I know that this will have come as a shock to many of you, especially given how much I love being your Bishop and love the work we have undertaken together. I even hope that my energy and enthusiasm for being your Bishop has caused you to forget that I am approaching retirement age. But there it is!

There will be plenty of time in the future for remembrances, thanksgivings and reflection on our time together. For now, though, there is important work to be done. We need to let our fine Standing Committee and the future Search Committee do their jobs, and in the meantime, get on with being the Church and preaching the Gospel in this part of God’s vineyard. New Hampshire has made a name for itself in the last few years, and although unwittingly, we have been on the national and international stage. It has given us the opportunity to proclaim God’s love for ALL of God’s children in profound ways. I do not expect that to be diminished in any way as we move through the next two years of transition and as you move into a new partnership with your new bishop! All I can say is that it is the most profound, blessed and exciting honor to continue as your bishop. Thank you, thank you, thank you, for loving me and working alongside me in bringing the Church in New Hampshire and the world ever closer to the Reign of God.

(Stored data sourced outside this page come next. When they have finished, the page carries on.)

# Cardiolipin Biosynthesis CL(i-12:0/i-16:0/i-14:0/i-14:0) (SMP0052506, PW053414)

Organism: Homo sapiens
Category: Disease

## Summary
Cardiolipin (CL) is an important component of the inner mitochondrial membrane where it constitutes about 20% of the total lipid composition. It is essential for the optimal function of numerous enzymes that are involved in mitochondrial energy metabolism. (Wikipedia) Cardiolipin biosynthesis occurs mainly in the mitochondria, but there also exists an alternative synthesis route for CDP-diacylglycerol that takes place in the endoplasmic reticulum. This second route may supplement this pathway. All membrane-localized enzymes are coloured dark green in the image. First, dihydroxyacetone phosphate (or glycerone phosphate) from glycolysis is used by the cytosolic enzyme glycerol-3-phosphate dehydrogenase [NAD(+)] to synthesize sn-glycerol 3-phosphate. Second, the mitochondrial outer membrane enzyme glycerol-3-phosphate acyltransferase esterifies an acyl-group to the sn-1 position of sn-glycerol 3-phosphate to form 1-acyl-sn-glycerol 3-phosphate (lysophosphatidic acid or LPA). Third, the enzyme 1-acyl-sn-glycerol-3-phosphate acyltransferase converts LPA into phosphatidic acid (PA or 1,2-diacyl-sn-glycerol 3-phosphate) by esterifying an acyl-group to the sn-2 position of the glycerol backbone. PA is then transferred to the inner mitochondrial membrane to continue cardiolipin synthesis. Fourth, magnesium-dependent phosphatidate cytidylyltransferase catalyzes the conversion of PA into CDP-diacylglycerol. Fifth, CDP-diacylglycerol--glycerol-3-phosphate 3-phosphatidyltransferase synthesizes phosphatidylglycerophosphate (PGP). Sixth, phosphatidylglycerophosphatase and protein-tyrosine phosphatase dephosphorylates PGP to form phosphatidylglycerol (PG). Last, cardiolipin synthase catalyzes the synthesis of cardiolipin by transferring a phosphatidyl group from a second CDP-diacylglycerol to PG. It requires a divalent metal cation cofactor. Newly synthesized cardiolipins undergo remodeling, a process carried out by the enzyme tafazzin. A mutated tafazzin gene disrupts this post-synthetic remodeling and causes Barth syndrome (BTHS), an X-linked human disease (PMID: 16973164). BTHS patients seem to lack acyl specificity and consequently, many potential cardiolipin species can exist (PMID: 16226238).

## Proteins
Phosphatidate cytidylyltransferase 2 (CDS2, O95674); Cardiolipin synthase (CRLS1, Q9UJA2); CDP-diacylglycerol--glycerol-3-phosphate 3-phosphatidyltransferase, mitochondrial (PGS1, Q32NB8); Glycerol-3-phosphate acyltransferase 1, mitochondrial (GPAM, Q9HCL2); Glycerol-3-phosphate dehydrogenase [NAD(+)], cytoplasmic (GPD1, P21695); Phosphatidylglycerophosphatase and protein-tyrosine phosphatase 1 (PTPMT1, Q8WUK0); 1-acyl-sn-glycerol-3-phosphate acyltransferase epsilon (AGPAT5, Q9NUQ2)

## Metabolites
CDP-DG(i-12:0/i-16:0); CDP-DG(i-14:0/i-14:0); CL(i-12:0/i-16:0/i-14:0/i-14:0); Coenzyme A; Cytidine monophosphate; Cytidine triphosphate; Dihydroxyacetone phosphate; Glycerol 3-phosphate; Hydrogen Ion; Isododecanoyl-CoA; Isohexadecanoyl-CoA; LPA(i-12:0/0:0); NAD; NADH; PA(i-12:0/i-16:0); PG(i-12:0/i-16:0); PGP(i-12:0/i-16:0); Phosphate; Pyrophosphate; Water

## Reactions and transport
1. NADH + Dihydroxyacetone phosphate + Hydrogen Ion => NAD + Glycerol 3-phosphate; catalyst: Glycerol-3-phosphate dehydrogenase [NAD(+)], cytoplasmic (GPD1)
2. Isododecanoyl-CoA + Glycerol 3-phosphate => Coenzyme A + LPA(i-12:0/0:0); catalyst: Glycerol-3-phosphate acyltransferase 1, mitochondrial (GPAM)
3. LPA(i-12:0/0:0) + Isohexadecanoyl-CoA => Coenzyme A + PA(i-12:0/i-16:0); catalyst: 1-acyl-sn-glycerol-3-phosphate acyltransferase epsilon (AGPAT5)
4. Cytidine triphosphate + PA(i-12:0/i-16:0) => CDP-DG(i-12:0/i-16:0) + Pyrophosphate; catalyst: Phosphatidate cytidylyltransferase 2 (CDS2); EC 2.7.7.41
5. CDP-DG(i-12:0/i-16:0) + Glycerol 3-phosphate => Cytidine monophosphate + PGP(i-12:0/i-16:0); catalyst: CDP-diacylglycerol--glycerol-3-phosphate 3-phosphatidyltransferase, mitochondrial (PGS1); EC 2.7.8.5
6. Water + PGP(i-12:0/i-16:0) => PG(i-12:0/i-16:0) + Phosphate; catalyst: Phosphatidylglycerophosphatase and protein-tyrosine phosphatase 1 (PTPMT1)
7. CDP-DG(i-14:0/i-14:0) + PG(i-12:0/i-16:0) => Cytidine monophosphate + CL(i-12:0/i-16:0/i-14:0/i-14:0); catalyst: Cardiolipin synthase (CRLS1)

## Linked pathways
Glycolysis via Dihydroxyacetone phosphate

## References
PMID 16678169, PMID 21173190, PMID 22409430, PMID 18238778, PMID 16460752, PMID 24549054, PMID 7772607, PMID 14702039, PMID 17974005
Reaction sequence 2:
1. L-Aspartate => 4-Phospho-L-aspartate. ATP + L-Aspartate <=> ADP + 4-Phospho-L-aspartate (R00480, EC 2.7.2.4). Catalysed by aspartate kinase: ask (MMIN_14420).
2. 4-Phospho-L-aspartate => L-Aspartate 4-semialdehyde. L-Aspartate 4-semialdehyde + Orthophosphate + NADP+ <=> 4-Phospho-L-aspartate + NADPH + H+ (R02291, EC 1.2.1.11). Catalysed by aspartate-semialdehyde dehydrogenase: asd (MMIN_14410).
3. L-Aspartate 4-semialdehyde => (2S,4S)-4-Hydroxy-2,3,4,5-tetrahydrodipicolinate. L-Aspartate 4-semialdehyde + Pyruvate <=> (2S,4S)-4-Hydroxy-2,3,4,5-tetrahydrodipicolinate + H2O (R10147, EC 4.3.3.7). Catalysed by 4-hydroxy-tetrahydrodipicolinate synthase: MMIN_00540, dapA (MMIN_02060).
4. (2S,4S)-4-Hydroxy-2,3,4,5-tetrahydrodipicolinate => 2,3,4,5-Tetrahydrodipicolinate. 2,3,4,5-Tetrahydrodipicolinate + NAD+ + H2O <=> (2S,4S)-4-Hydroxy-2,3,4,5-tetrahydrodipicolinate + NADH + H+ (R04198, EC 1.17.1.8). Catalysed by 4-hydroxy-tetrahydrodipicolinate reductase: dapB_1 (MMIN_02290), dapB_4 (MMIN_32170). Alternatively: 2,3,4,5-Tetrahydrodipicolinate + NADP+ + H2O <=> (2S,4S)-4-Hydroxy-2,3,4,5-tetrahydrodipicolinate + NADPH + H+ (R04199, EC 1.17.1.8). Catalysed by 4-hydroxy-tetrahydrodipicolinate reductase: dapB_1, dapB_4.
5. 2,3,4,5-Tetrahydrodipicolinate => N-Succinyl-2-L-amino-6-oxoheptanedioate. Succinyl-CoA + 2,3,4,5-Tetrahydrodipicolinate + H2O <=> CoA + N-Succinyl-2-L-amino-6-oxoheptanedioate (R04365, EC 2.3.1.117). Catalysed by 2,3,4,5-tetrahydropyridine-2,6-dicarboxylate N-succinyltransferase: dapD (MMIN_28070).
6. N-Succinyl-2-L-amino-6-oxoheptanedioate => N-Succinyl-LL-2,6-diaminoheptanedioate. N-Succinyl-LL-2,6-diaminoheptanedioate + 2-Oxoglutarate <=> N-Succinyl-2-L-amino-6-oxoheptanedioate + L-Glutamate (R04475, EC 2.6.1.17). Catalysed by acetylornithine/N-succinyldiaminopimelate aminotransferase: argD (MMIN_34580); N-succinyldiaminopimelate aminotransferase: MMIN_23910.
7. N-Succinyl-LL-2,6-diaminoheptanedioate => LL-2,6-Diaminoheptanedioate. N-Succinyl-LL-2,6-diaminoheptanedioate + H2O <=> Succinate + LL-2,6-Diaminoheptanedioate (R02734, EC 3.5.1.18). Catalysed by succinyl-diaminopimelate desuccinylase: dapE (MMIN_28080).
8. LL-2,6-Diaminoheptanedioate <=> meso-2,6-Diaminoheptanedioate (R02735, EC 5.1.1.7). Catalysed by diaminopimelate epimerase: dapF (MMIN_01750).
9. meso-2,6-Diaminoheptanedioate => L-Lysine. meso-2,6-Diaminoheptanedioate <=> L-Lysine + CO2 (R00451, EC 4.1.1.20). Catalysed by diaminopimelate decarboxylase: lysA (MMIN_28910).

Reaction sequence 3:
1. L-Aspartate => 4-Phospho-L-aspartate. Reaction R00480 (ask), as in step 1 of reaction sequence 2.
2. 4-Phospho-L-aspartate => L-Aspartate 4-semialdehyde. Reaction R02291 (asd), as in step 2 of reaction sequence 2.
3. L-Aspartate 4-semialdehyde => L-Homoserine. L-Homoserine + NAD+ <=> L-Aspartate 4-semialdehyde + NADH + H+ (R01773, EC 1.1.1.3). Catalysed by homoserine dehydrogenase: MMIN_28920. Alternatively: L-Homoserine + NADP+ <=> L-Aspartate 4-semialdehyde + NADPH + H+ (R01775, EC 1.1.1.3). Catalysed by homoserine dehydrogenase: MMIN_28920.
4. L-Homoserine => O-Succinyl-L-homoserine. Succinyl-CoA + L-Homoserine <=> CoA + O-Succinyl-L-homoserine (R01777, EC 2.3.1.46). Catalysed by homoserine O-acetyltransferase/O-succinyltransferase: metX (MMIN_08760).
5. O-Succinyl-L-homoserine => L-Cystathionine. O-Succinyl-L-homoserine + L-Cysteine <=> L-Cystathionine + Succinate (R03260, EC 2.5.1.48). Catalysed by cystathionine gamma-synthase: metB (MMIN_26680).
6. From the product of step 3: L-Homoserine => O-Phospho-L-homoserine. ATP + L-Homoserine <=> ADP + O-Phospho-L-homoserine (R01771, EC 2.7.1.39). Catalysed by homoserine kinase: thrB (MMIN_28940).
7. O-Phospho-L-homoserine => L-Cystathionine. Reaction R13363. No gene of this genome is placed on this step.
8. L-Cystathionine => L-Homocysteine. L-Cystathionine + H2O <=> L-Homocysteine + Ammonia + Pyruvate (R01286, EC 4.4.1.13). Catalysed by cysteine-S-conjugate beta-lyase: MMIN_28600.
9. L-Homocysteine => L-Methionine. 5-Methyltetrahydrofolate + L-Homocysteine <=> Tetrahydrofolate + L-Methionine (R00946, EC 2.1.1.13). Catalysed by 5-methyltetrahydrofolate--homocysteine methyltransferase: MMIN_34010. Alternatively: 5-Methyltetrahydropteroyltri-L-glutamate + L-Homocysteine <=> Tetrahydropteroyltri-L-glutamate + L-Methionine (R04405, EC 2.1.1.14). Catalysed by 5-methyltetrahydropteroyltriglutamate--homocysteine methyltransferase: metE (MMIN_27510).
## Reductive pentose phosphate cycle (Calvin cycle) (module M00165, partly present)
(1) CO2 + D-Ribulose 1,5-bisphosphate <=> 3-Phospho-D-glycerate. Reaction R00024. No gene of this genome is placed on this step.
(2) 3-Phospho-D-glycerate <=> 3-Phospho-D-glyceroyl phosphate. ATP + 3-Phospho-D-glycerate <=> ADP + 3-Phospho-D-glyceroyl phosphate (R01512, EC 2.7.2.3). Catalysed by phosphoglycerate kinase: BOQ54_13845.
(3) 3-Phospho-D-glyceroyl phosphate <=> D-Glyceraldehyde 3-phosphate. D-Glyceraldehyde 3-phosphate + Orthophosphate + NAD+ <=> 3-Phospho-D-glyceroyl phosphate + NADH + H+ (R01061, EC 1.2.1.12). Catalysed by glyceraldehyde 3-phosphate dehydrogenase (phosphorylating): BOQ54_13835.
(4) D-Glyceraldehyde 3-phosphate <=> Glycerone phosphate (R01015, EC 5.3.1.1). Catalysed by triosephosphate isomerase (TIM): BOQ54_09325.
(5) D-Glyceraldehyde 3-phosphate + Glycerone phosphate <=> D-Fructose 1,6-bisphosphate. D-Fructose 1,6-bisphosphate <=> Glycerone phosphate + D-Glyceraldehyde 3-phosphate (R01068, EC 4.1.2.13). Catalysed by fructose-bisphosphate aldolase, class II: BOQ54_13850.
(6) D-Fructose 1,6-bisphosphate <=> D-Fructose 6-phosphate. D-Fructose 1,6-bisphosphate + H2O <=> D-Fructose 6-phosphate + Orthophosphate (R00762, EC 3.1.3.11). Catalysed by fructose-1,6-bisphosphatase II / sedoheptulose-1,7-bisphosphatase: BOQ54_11190.
(7) D-Fructose 6-phosphate + D-Glyceraldehyde 3-phosphate <=> D-Erythrose 4-phosphate + D-Xylulose 5-phosphate. Reaction R01067 (BOQ54_13830), as in step 1 of module M00007.
(8) D-Erythrose 4-phosphate + Glycerone phosphate <=> Sedoheptulose 1,7-bisphosphate. Sedoheptulose 1,7-bisphosphate <=> Glycerone phosphate + D-Erythrose 4-phosphate (R01829, EC 4.1.2.13). Catalysed by fructose-bisphosphate aldolase, class II: BOQ54_13850.
(9) From the product of step 7: D-Erythrose 4-phosphate + D-Fructose 6-phosphate <=> Sedoheptulose 7-phosphate + D-Glyceraldehyde 3-phosphate. Reaction R08575 (BOQ54_01200), as in step 2 of module M00007.
(10) From the product of step 8: Sedoheptulose 1,7-bisphosphate <=> Sedoheptulose 7-phosphate. Sedoheptulose 1,7-bisphosphate + H2O <=> Sedoheptulose 7-phosphate + Orthophosphate (R01845, EC 3.1.3.11, 3.1.3.37). Catalysed by fructose-1,6-bisphosphatase II / sedoheptulose-1,7-bisphosphatase: BOQ54_11190.
(11) Sedoheptulose 7-phosphate + D-Glyceraldehyde 3-phosphate <=> D-Ribose 5-phosphate + D-Xylulose 5-phosphate. Reaction R01641 (BOQ54_13830), as in step 3 of module M00007.
(12) D-Ribose 5-phosphate <=> D-Ribulose 5-phosphate. Reaction R01056 (BOQ54_07015), as in step 5 of module M00007.
(13) From the product of step 11: D-Xylulose 5-phosphate <=> D-Ribulose 5-phosphate. Reaction R01529 (BOQ54_11970), as in step 4 of module M00007.
(14) D-Ribulose 5-phosphate <=> D-Ribulose 1,5-bisphosphate. Reaction R01523. No gene of this genome is placed on this step.

## Pentose phosphate pathway (Pentose phosphate cycle) (module M00004, partly present)
(1) beta-D-Glucose 6-phosphate <=> D-Glucono-1,5-lactone 6-phosphate. beta-D-Glucose 6-phosphate + NADP+ <=> D-Glucono-1,5-lactone 6-phosphate + NADPH + H+ (R02736, EC 1.1.1.363, 1.1.1.49). Catalysed by glucose-6-phosphate 1-dehydrogenase: BOQ54_09835. Alternatively: beta-D-Glucose 6-phosphate + NAD+ <=> D-Glucono-1,5-lactone 6-phosphate + NADH + H+ (R10907, EC 1.1.1.363). Catalysed by glucose-6-phosphate 1-dehydrogenase: BOQ54_09835.
(2) D-Glucono-1,5-lactone 6-phosphate <=> 6-Phospho-D-gluconate. Reaction R02035. No gene of this genome is placed on this step.
(3) 6-Phospho-D-gluconate <=> D-Ribulose 5-phosphate. Reaction R01528 or R10221. No gene of this genome is placed on this step.
(4) D-Ribulose 5-phosphate <=> D-Xylulose 5-phosphate. Reaction R01529 (BOQ54_11970), as in step 4 of module M00007.
(5) From the product of step 3: D-Ribulose 5-phosphate <=> D-Ribose 5-phosphate. Reaction R01056 (BOQ54_07015), as in step 5 of module M00007.
(6) D-Ribose 5-phosphate + D-Xylulose 5-phosphate <=> Sedoheptulose 7-phosphate + D-Glyceraldehyde 3-phosphate. Reaction R01641 (BOQ54_13830), as in step 3 of module M00007.
(7) Sedoheptulose 7-phosphate + D-Glyceraldehyde 3-phosphate <=> D-Erythrose 4-phosphate + D-Fructose 6-phosphate. Reaction R08575 (BOQ54_01200), as in step 2 of module M00007.
(8) D-Erythrose 4-phosphate + D-Xylulose 5-phosphate <=> D-Fructose 6-phosphate + D-Glyceraldehyde 3-phosphate. Reaction R01067 (BOQ54_13830), as in step 1 of module M00007.
(9) D-Fructose 6-phosphate <=> alpha-D-Glucose 6-phosphate. alpha-D-Glucose 6-phosphate <=> D-Fructose 6-phosphate (R13199, EC 5.3.1.9). Catalysed by glucose-6-phosphate isomerase: BOQ54_05375.
(10) alpha-D-Glucose 6-phosphate <=> beta-D-Glucose 6-phosphate (R02739, EC 5.3.1.9). Catalysed by glucose-6-phosphate isomerase: BOQ54_05375.
Biosynthesis of ansamycins in Zobellia galactanivorans (strain DSM 12802 / CIP 106680 / NCIMB 13871 / Dsij)
Subsystem of Path2Models BMID000000140290, a genome-scale metabolic model of Zobellia galactanivorans (strain DSM 12802 / CIP 106680 / NCIMB 13871 / Dsij). It holds 1 reaction and 2 genes.
The model assigns no subsystems; reactions are grouped by the KEGG pathway of their KEGG reaction. Arrows are two-way because the pipeline did not curate directions.

1. sedoheptulose-7-phosphate:D-glyceraldehyde-3-phosphate glycolaldehydetransferase (MNXR60191_i), EC 2.2.1.-, 2.2.1.1
   sedoheptulose 7-phosphate(2-) + 1-deoxy-1-imino-D-erythrose 4-phosphate ⇌ 3-amino-3-deoxy-D-fructose 6-phosphate + D-ribose 5-phosphate  (intracellular)
   Genes: zobellia_3018 or zobellia_3019

Genes: zobellia_3018, zobellia_3019
## Pentose phosphate pathway (Pentose phosphate cycle) (module M00004, complete in this genome)
(1) beta-D-Glucose 6-phosphate => D-Glucono-1,5-lactone 6-phosphate. beta-D-Glucose 6-phosphate + NADP+ <=> D-Glucono-1,5-lactone 6-phosphate + NADPH + H+ (R02736, EC 1.1.1.363, 1.1.1.49). Catalysed by glucose-6-phosphate 1-dehydrogenase: FD63_09055, FD63_18825. Alternatively: beta-D-Glucose 6-phosphate + NAD+ <=> D-Glucono-1,5-lactone 6-phosphate + NADH + H+ (R10907, EC 1.1.1.363). Catalysed by glucose-6-phosphate 1-dehydrogenase: FD63_09055, FD63_18825.
(2) D-Glucono-1,5-lactone 6-phosphate => 6-Phospho-D-gluconate. D-Glucono-1,5-lactone 6-phosphate + H2O <=> 6-Phospho-D-gluconate (R02035, EC 3.1.1.31). Catalysed by 6-phosphogluconolactonase: FD63_09045.
(3) 6-Phospho-D-gluconate => D-Ribulose 5-phosphate. 6-Phospho-D-gluconate + NADP+ <=> D-Ribulose 5-phosphate + CO2 + NADPH + H+ (R01528, EC 1.1.1.44). Catalysed by 6-phosphogluconate dehydrogenase: FD63_15845. Alternatively: 6-Phospho-D-gluconate + NAD+ <=> D-Ribulose 5-phosphate + CO2 + NADH + H+ (R10221, EC 1.1.1.343). Catalysed by 6-phosphogluconate dehydrogenase: FD63_15845.
(4) D-Ribulose 5-phosphate <=> D-Xylulose 5-phosphate (R01529, EC 5.1.3.1). Catalysed by ribulose-phosphate 3-epimerase: FD63_17960.
(5) From the product of step 3: D-Ribulose 5-phosphate <=> D-Ribose 5-phosphate. D-Ribose 5-phosphate <=> D-Ribulose 5-phosphate (R01056, EC 5.3.1.6). Catalysed by ribose 5-phosphate isomerase A: FD63_15140; ribose 5-phosphate isomerase B: FD63_00350.
(6) D-Ribose 5-phosphate + D-Xylulose 5-phosphate <=> Sedoheptulose 7-phosphate + D-Glyceraldehyde 3-phosphate. Sedoheptulose 7-phosphate + D-Glyceraldehyde 3-phosphate <=> D-Ribose 5-phosphate + D-Xylulose 5-phosphate (R01641, EC 2.2.1.1). Catalysed by transketolase: FD63_15020.
(7) Sedoheptulose 7-phosphate + D-Glyceraldehyde 3-phosphate <=> D-Erythrose 4-phosphate + D-Fructose 6-phosphate (R08575, EC 2.2.1.2). Catalysed by transaldolase: FD63_03560.
(8) D-Erythrose 4-phosphate + D-Xylulose 5-phosphate <=> D-Fructose 6-phosphate + D-Glyceraldehyde 3-phosphate. D-Fructose 6-phosphate + D-Glyceraldehyde 3-phosphate <=> D-Erythrose 4-phosphate + D-Xylulose 5-phosphate (R01067, EC 2.2.1.1). Catalysed by transketolase: FD63_15020.
(9) D-Fructose 6-phosphate <=> alpha-D-Glucose 6-phosphate. alpha-D-Glucose 6-phosphate <=> D-Fructose 6-phosphate (R13199, EC 5.3.1.9). Catalysed by glucose-6-phosphate isomerase: FD63_07615.
(10) alpha-D-Glucose 6-phosphate <=> beta-D-Glucose 6-phosphate (R02739, EC 5.3.1.9). Catalysed by glucose-6-phosphate isomerase: FD63_07615.
One subsystem of AGORA2 Escherichia coli 2865200, a genome-scale metabolic model of Escherichia coli 2865200, version 2.01: 20 reactions and 33 genes.

- 3,4-Dihydroxymandelaldehyde + H+ + NADH ⇌ 3,4-Dihydroxyphenylethyleneglycol + NAD+ in the cytosol. 3, 4-Dihydroxyphenylethyleneglycol:NAD+ Oxidoreductase (EC 1.1.1.1), encoded by EC2865200_RS16770 or EC2865200_RS06540 or EC2865200_RS22705 or EC2865200_RS03155 or EC2865200_RS17945 or WP_000855625.1 or WP_001406584.1.
- 3-Hydroxyphenylacetate + H+ + NADH + O2 → (3,4-dihydroxyphenyl)acetate + H2O + NAD+ in the cytosol. 3-Hydroxyphenylacetate,NADH:oxygen oxidoreductase (3-hydroxylating) (EC 1.14.13.3), encoded by EC2865200_RS02345.
- (3,4-dihydroxyphenyl)acetate + O2 → 5-Carboxymethyl-2-hydroxymuconate semialdehyde + H+ in the cytosol. 3,4-dihydroxyphenylacetate 2,3-dioxygenase (EC 1.13.11.15), encoded by (WP_000516983.1 or EC2865200_RS02315) or (EC2865200_RS02315 or WP_000516983.1).
- 5-Carboxymethyl-2-hydroxymuconate semialdehyde + H2O + NAD+ → 5-Carboxymethyl-2-hydroxymuconate + 2 H+ + NADH in the cytosol. 4 carboxy 2 hydroxymuconate 6 semialdehyde dehydrogenase (EC 1.1.1.312), encoded by EC2865200_RS02310 or WP_001711216.1.
- 5-Carboxymethyl-2-hydroxymuconate ⇌ 5-Carboxy-2-oxohept-3-enedioate in the cytosol. 5 carboxymethyl 2 hydroxymuconate delta isomerase (EC 5.3.3.10), encoded by EC2865200_RS02320.
- 5-Carboxy-2-oxohept-3-enedioate + H+ → 2-Hydroxyhepta-2-4-dienedioate + CO2 in the cytosol. 5 carboxy 2 oxohept 3 enedioate decarboxylation (EC 4.1.1.68), encoded by EC2865200_RS02305.
- 2-Hydroxyhepta-2-4-dienedioate ⇌ 2-Oxohept-3-ene-1,7-dioate in the cytosol. 2-hydroxyhepta-2,4-diene-1,7-dioate isomerase (EC 4.1.1.68), encoded by WP_000679076.1 or EC2865200_RS02305.
- 2-Oxohept-3-ene-1,7-dioate + H2O → 2,4-Dihydroxyhept-2-enedioate in the cytosol. 2-oxo-hept-3-ene-1,7-dioate hydratase (EC 4.2.1.-), encoded by EC2865200_RS02325 or WP_000459750.1.
- 2,4-Dihydroxyhept-2-enedioate → Pyruvate + Succinic semialdehyde in the cytosol. 2,4-dihydroxyhept-2-ene-1,7-dioic acid aldolase (EC 4.1.2.52), encoded by EC2865200_RS02330.
- 2,5-dihydroxybenzoate + O2 ⇌ H+ + Maleylpyruvate in the cytosol. Gentisate:oxygen 1,2-oxidoreductase (decyclizing), encoded by WP_001710484.1 or EC2865200_RS14075.
- Maleylpyruvate ⇌ 3-Fumarylpyruvate in the cytosol. 3-Maleylpyruvate cis-trans-isomerase, encoded by WP_000969384.1 or WP_000861334.1.
- L-Arogenate + NAD+ ⇌ CO2 + NADH + L-tyrosine in the cytosol. Arogenate dehydrogenase (NAD+) (EC 1.3.1.43), encoded by 1116026.3.2884_10_23.peg.
- S-Adenosyl-L-methionine + NADPH + L-tyrosine ⇌ 5-Deoxyadenosine + H+ + Iminoglycine + L-methionine + NADP+ + p-Cresol in the cytosol. 2-iminoacetate synthase, encoded by 1116026.3.4365.peg.
- 2-Oxoglutarate + L-tyrosine ⇌ 3-(4-hydroxyphenyl)pyruvate + L-glutamate in the cytosol. Tyrosine Transaminase (EC 2.6.1.1, 2.6.1.5, 2.6.1.57, 2.6.1.9), encoded by 1116026.3.1124_21.peg or 1116026.3.2236_20.peg or 1116026.3.4436_16.peg or 1116026.3.4852_21.peg or 1116026.3.5250_21.peg.
- 3-(4-hydroxyphenyl)pyruvate + O2 → CO2 + homogentisate in the cytosol. 4-Hydroxyphenylpyruvate:Oxygen Oxidoreductase (EC 1.13.11.27), encoded by EC2865200_RS03450 or EC2865200_RS03450.
- 2 3-(4-hydroxyphenyl)pyruvate + O2 → 2 4-hydroxyphenylacetate + 2 CO2 in the cytosol. 4-Hydroxyphenylpyruvate:oxygen oxidoreductase (decarboxylating), encoded by WP_001710143.1.
- 4-hydroxyphenylacetate + H+ + NADH + O2 → (3,4-dihydroxyphenyl)acetate + H2O + NAD+ in the cytosol. 4-hydroxyphenylacetate,nadh[c]:oxygen oxidoreductase (3-hydroxylating) (EC 1.14.13.3), encoded by EC2865200_RS02345.
- NAD+ + Prephenate → 3-(4-hydroxyphenyl)pyruvate + CO2 + NADH in the cytosol. prephenate dehydrogenase (EC 1.3.1.12), encoded by 1116026.3.2884_10_23.peg.
- NADP+ + Prephenate → 3-(4-hydroxyphenyl)pyruvate + CO2 + NADPH in the cytosol. PrephenateNADP+ oxidoreductase(decarboxylating) (EC 1.3.1.13), encoded by EC2865200_RS11325.
- H2O + O2 + Tyramine → (4-hydroxyphenyl)acetaldehyde + Hydrogen peroxide + Ammonium in the cytosol. Tyramine:Oxygen Oxidoreductase (Deaminating) (Flavin-Containing) (Cytosol) (EC 1.4.3.21, 1.4.3.4, 1.4.9.2, 1.4.99.4), encoded by EC2865200_RS17190.

Subsystem: Tyrosine metabolism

It’s been a great, collaborative ride, and it will continue to be. All in the name of God, who loves us beyond our wildest imagining, and who will continue to lead us into the future as surely and as faithfully as in the past. Thanks be to God.

And now, I will ask our outgoing Standing Committee President to lead us in prayer, sending us into the world, to care for the People of God, preach the Good News, and continue as faithful witnesses to the Gospel.